## WHAT THE TASK ASKS
From the first entry to the last, copy each one exactly.
◇ ◇ ◇ ◇ ◇
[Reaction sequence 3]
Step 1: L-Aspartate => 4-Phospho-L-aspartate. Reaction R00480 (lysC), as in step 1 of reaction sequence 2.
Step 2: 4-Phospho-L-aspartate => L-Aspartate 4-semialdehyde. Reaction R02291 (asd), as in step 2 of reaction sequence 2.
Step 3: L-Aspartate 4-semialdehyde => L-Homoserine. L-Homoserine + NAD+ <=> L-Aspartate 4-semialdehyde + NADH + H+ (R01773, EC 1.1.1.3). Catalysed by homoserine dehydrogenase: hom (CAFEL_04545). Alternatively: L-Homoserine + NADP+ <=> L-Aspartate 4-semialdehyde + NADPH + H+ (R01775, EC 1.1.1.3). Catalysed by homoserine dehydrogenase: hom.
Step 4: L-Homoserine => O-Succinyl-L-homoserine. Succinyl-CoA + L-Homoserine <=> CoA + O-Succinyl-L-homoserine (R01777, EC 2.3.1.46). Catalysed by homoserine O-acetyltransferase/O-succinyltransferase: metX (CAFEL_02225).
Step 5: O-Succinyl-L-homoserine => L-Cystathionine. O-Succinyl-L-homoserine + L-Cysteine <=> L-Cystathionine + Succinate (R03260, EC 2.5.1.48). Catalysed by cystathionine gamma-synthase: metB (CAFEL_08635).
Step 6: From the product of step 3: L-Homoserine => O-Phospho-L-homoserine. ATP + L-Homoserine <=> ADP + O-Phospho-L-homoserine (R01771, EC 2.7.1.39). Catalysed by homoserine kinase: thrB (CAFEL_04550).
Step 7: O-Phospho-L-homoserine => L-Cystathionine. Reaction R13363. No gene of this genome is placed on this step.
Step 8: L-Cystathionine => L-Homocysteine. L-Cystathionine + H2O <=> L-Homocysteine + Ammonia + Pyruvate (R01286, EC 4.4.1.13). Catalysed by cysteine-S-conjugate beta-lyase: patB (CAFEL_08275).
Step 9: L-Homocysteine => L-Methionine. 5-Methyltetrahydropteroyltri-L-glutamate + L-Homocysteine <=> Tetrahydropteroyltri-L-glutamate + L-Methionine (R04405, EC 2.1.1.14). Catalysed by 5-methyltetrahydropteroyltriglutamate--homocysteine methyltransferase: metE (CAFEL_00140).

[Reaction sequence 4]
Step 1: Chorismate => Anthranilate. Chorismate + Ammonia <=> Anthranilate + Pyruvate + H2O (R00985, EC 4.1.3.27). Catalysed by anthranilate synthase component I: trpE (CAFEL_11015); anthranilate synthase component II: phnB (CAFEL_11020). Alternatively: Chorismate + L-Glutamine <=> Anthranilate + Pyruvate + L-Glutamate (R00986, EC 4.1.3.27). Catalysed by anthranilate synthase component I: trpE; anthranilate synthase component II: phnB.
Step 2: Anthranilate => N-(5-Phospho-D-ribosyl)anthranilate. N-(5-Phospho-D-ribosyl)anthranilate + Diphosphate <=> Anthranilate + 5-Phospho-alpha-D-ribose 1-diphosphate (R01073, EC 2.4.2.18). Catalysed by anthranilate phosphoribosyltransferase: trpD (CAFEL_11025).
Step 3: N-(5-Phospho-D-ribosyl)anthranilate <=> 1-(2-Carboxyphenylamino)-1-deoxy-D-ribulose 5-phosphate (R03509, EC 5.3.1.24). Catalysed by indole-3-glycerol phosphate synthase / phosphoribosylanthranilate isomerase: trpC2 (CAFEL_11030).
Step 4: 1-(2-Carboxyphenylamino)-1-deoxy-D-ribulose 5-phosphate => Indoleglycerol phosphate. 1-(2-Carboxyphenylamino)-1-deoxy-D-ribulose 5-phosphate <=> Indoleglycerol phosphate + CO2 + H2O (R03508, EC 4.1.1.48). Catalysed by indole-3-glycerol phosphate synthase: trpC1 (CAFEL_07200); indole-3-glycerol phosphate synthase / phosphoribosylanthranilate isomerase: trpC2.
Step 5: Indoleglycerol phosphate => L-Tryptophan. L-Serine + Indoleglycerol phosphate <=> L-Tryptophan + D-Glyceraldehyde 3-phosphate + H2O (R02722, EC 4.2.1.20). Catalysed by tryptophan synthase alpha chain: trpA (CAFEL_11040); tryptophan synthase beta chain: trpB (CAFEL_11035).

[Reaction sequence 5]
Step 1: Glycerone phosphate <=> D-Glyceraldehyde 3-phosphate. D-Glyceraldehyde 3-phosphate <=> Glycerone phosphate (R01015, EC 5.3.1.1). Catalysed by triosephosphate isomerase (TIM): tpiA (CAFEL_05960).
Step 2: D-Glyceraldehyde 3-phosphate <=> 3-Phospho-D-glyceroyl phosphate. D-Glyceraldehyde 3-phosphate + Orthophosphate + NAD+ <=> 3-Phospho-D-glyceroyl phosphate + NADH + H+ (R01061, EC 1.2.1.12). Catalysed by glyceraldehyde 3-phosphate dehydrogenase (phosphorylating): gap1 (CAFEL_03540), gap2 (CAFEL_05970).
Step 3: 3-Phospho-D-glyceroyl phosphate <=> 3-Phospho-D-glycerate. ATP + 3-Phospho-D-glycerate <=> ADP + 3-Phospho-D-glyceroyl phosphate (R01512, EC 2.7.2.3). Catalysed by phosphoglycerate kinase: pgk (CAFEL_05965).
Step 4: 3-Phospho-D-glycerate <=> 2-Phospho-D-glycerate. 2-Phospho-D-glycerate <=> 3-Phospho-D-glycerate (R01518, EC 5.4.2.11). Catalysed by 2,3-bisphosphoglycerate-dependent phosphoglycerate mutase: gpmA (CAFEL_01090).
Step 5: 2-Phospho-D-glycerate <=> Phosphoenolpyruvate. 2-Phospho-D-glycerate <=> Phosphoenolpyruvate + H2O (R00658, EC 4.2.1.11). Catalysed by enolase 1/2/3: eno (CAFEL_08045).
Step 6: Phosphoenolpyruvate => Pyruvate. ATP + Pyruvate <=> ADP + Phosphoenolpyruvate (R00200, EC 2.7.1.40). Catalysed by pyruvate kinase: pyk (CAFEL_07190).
◇ ◇ ◇ ◇ ◇
## WRITTEN REPLY
[Reaction sequence 3]
Step 1: L-Aspartate => 4-Phospho-L-aspartate. Reaction R00480 (lysC), as in step 1 of reaction sequence 2.
Step 2: 4-Phospho-L-aspartate => L-Aspartate 4-semialdehyde. Reaction R02291 (asd), as in step 2 of reaction sequence 2.
Step 3: L-Aspartate 4-semialdehyde => L-Homoserine. L-Homoserine + NAD+ <=> L-Aspartate 4-semialdehyde + NADH + H+ (R01773, EC 1.1.1.3). Catalysed by homoserine dehydrogenase: hom (CAFEL_04545). Alternatively: L-Homoserine + NADP+ <=> L-Aspartate 4-semialdehyde + NADPH + H+ (R01775, EC 1.1.1.3). Catalysed by homoserine dehydrogenase: hom.
Step 4: L-Homoserine => O-Succinyl-L-homoserine. Succinyl-CoA + L-Homoserine <=> CoA + O-Succinyl-L-homoserine (R01777, EC 2.3.1.46). Catalysed by homoserine O-acetyltransferase/O-succinyltransferase: metX (CAFEL_02225).
Step 5: O-Succinyl-L-homoserine => L-Cystathionine. O-Succinyl-L-homoserine + L-Cysteine <=> L-Cystathionine + Succinate (R03260, EC 2.5.1.48). Catalysed by cystathionine gamma-synthase: metB (CAFEL_08635).
Step 6: From the product of step 3: L-Homoserine => O-Phospho-L-homoserine. ATP + L-Homoserine <=> ADP + O-Phospho-L-homoserine (R01771, EC 2.7.1.39). Catalysed by homoserine kinase: thrB (CAFEL_04550).
Step 7: O-Phospho-L-homoserine => L-Cystathionine. Reaction R13363. No gene of this genome is placed on this step.
Step 8: L-Cystathionine => L-Homocysteine. L-Cystathionine + H2O <=> L-Homocysteine + Ammonia + Pyruvate (R01286, EC 4.4.1.13). Catalysed by cysteine-S-conjugate beta-lyase: patB (CAFEL_08275).
Step 9: L-Homocysteine => L-Methionine. 5-Methyltetrahydropteroyltri-L-glutamate + L-Homocysteine <=> Tetrahydropteroyltri-L-glutamate + L-Methionine (R04405, EC 2.1.1.14). Catalysed by 5-methyltetrahydropteroyltriglutamate--homocysteine methyltransferase: metE (CAFEL_00140).

[Reaction sequence 4]
Step 1: Chorismate => Anthranilate. Chorismate + Ammonia <=> Anthranilate + Pyruvate + H2O (R00985, EC 4.1.3.27). Catalysed by anthranilate synthase component I: trpE (CAFEL_11015); anthranilate synthase component II: phnB (CAFEL_11020). Alternatively: Chorismate + L-Glutamine <=> Anthranilate + Pyruvate + L-Glutamate (R00986, EC 4.1.3.27). Catalysed by anthranilate synthase component I: trpE; anthranilate synthase component II: phnB.
Step 2: Anthranilate => N-(5-Phospho-D-ribosyl)anthranilate. N-(5-Phospho-D-ribosyl)anthranilate + Diphosphate <=> Anthranilate + 5-Phospho-alpha-D-ribose 1-diphosphate (R01073, EC 2.4.2.18). Catalysed by anthranilate phosphoribosyltransferase: trpD (CAFEL_11025).
Step 3: N-(5-Phospho-D-ribosyl)anthranilate <=> 1-(2-Carboxyphenylamino)-1-deoxy-D-ribulose 5-phosphate (R03509, EC 5.3.1.24). Catalysed by indole-3-glycerol phosphate synthase / phosphoribosylanthranilate isomerase: trpC2 (CAFEL_11030).
Step 4: 1-(2-Carboxyphenylamino)-1-deoxy-D-ribulose 5-phosphate => Indoleglycerol phosphate. 1-(2-Carboxyphenylamino)-1-deoxy-D-ribulose 5-phosphate <=> Indoleglycerol phosphate + CO2 + H2O (R03508, EC 4.1.1.48). Catalysed by indole-3-glycerol phosphate synthase: trpC1 (CAFEL_07200); indole-3-glycerol phosphate synthase / phosphoribosylanthranilate isomerase: trpC2.
Step 5: Indoleglycerol phosphate => L-Tryptophan. L-Serine + Indoleglycerol phosphate <=> L-Tryptophan + D-Glyceraldehyde 3-phosphate + H2O (R02722, EC 4.2.1.20). Catalysed by tryptophan synthase alpha chain: trpA (CAFEL_11040); tryptophan synthase beta chain: trpB (CAFEL_11035).

[Reaction sequence 5]
Step 1: Glycerone phosphate <=> D-Glyceraldehyde 3-phosphate. D-Glyceraldehyde 3-phosphate <=> Glycerone phosphate (R01015, EC 5.3.1.1). Catalysed by triosephosphate isomerase (TIM): tpiA (CAFEL_05960).
Step 2: D-Glyceraldehyde 3-phosphate <=> 3-Phospho-D-glyceroyl phosphate. D-Glyceraldehyde 3-phosphate + Orthophosphate + NAD+ <=> 3-Phospho-D-glyceroyl phosphate + NADH + H+ (R01061, EC 1.2.1.12). Catalysed by glyceraldehyde 3-phosphate dehydrogenase (phosphorylating): gap1 (CAFEL_03540), gap2 (CAFEL_05970).
Step 3: 3-Phospho-D-glyceroyl phosphate <=> 3-Phospho-D-glycerate. ATP + 3-Phospho-D-glycerate <=> ADP + 3-Phospho-D-glyceroyl phosphate (R01512, EC 2.7.2.3). Catalysed by phosphoglycerate kinase: pgk (CAFEL_05965).
Step 4: 3-Phospho-D-glycerate <=> 2-Phospho-D-glycerate. 2-Phospho-D-glycerate <=> 3-Phospho-D-glycerate (R01518, EC 5.4.2.11). Catalysed by 2,3-bisphosphoglycerate-dependent phosphoglycerate mutase: gpmA (CAFEL_01090).
Step 5: 2-Phospho-D-glycerate <=> Phosphoenolpyruvate. 2-Phospho-D-glycerate <=> Phosphoenolpyruvate + H2O (R00658, EC 4.2.1.11). Catalysed by enolase 1/2/3: eno (CAFEL_08045).
Step 6: Phosphoenolpyruvate => Pyruvate. ATP + Pyruvate <=> ADP + Phosphoenolpyruvate (R00200, EC 2.7.1.40). Catalysed by pyruvate kinase: pyk (CAFEL_07190).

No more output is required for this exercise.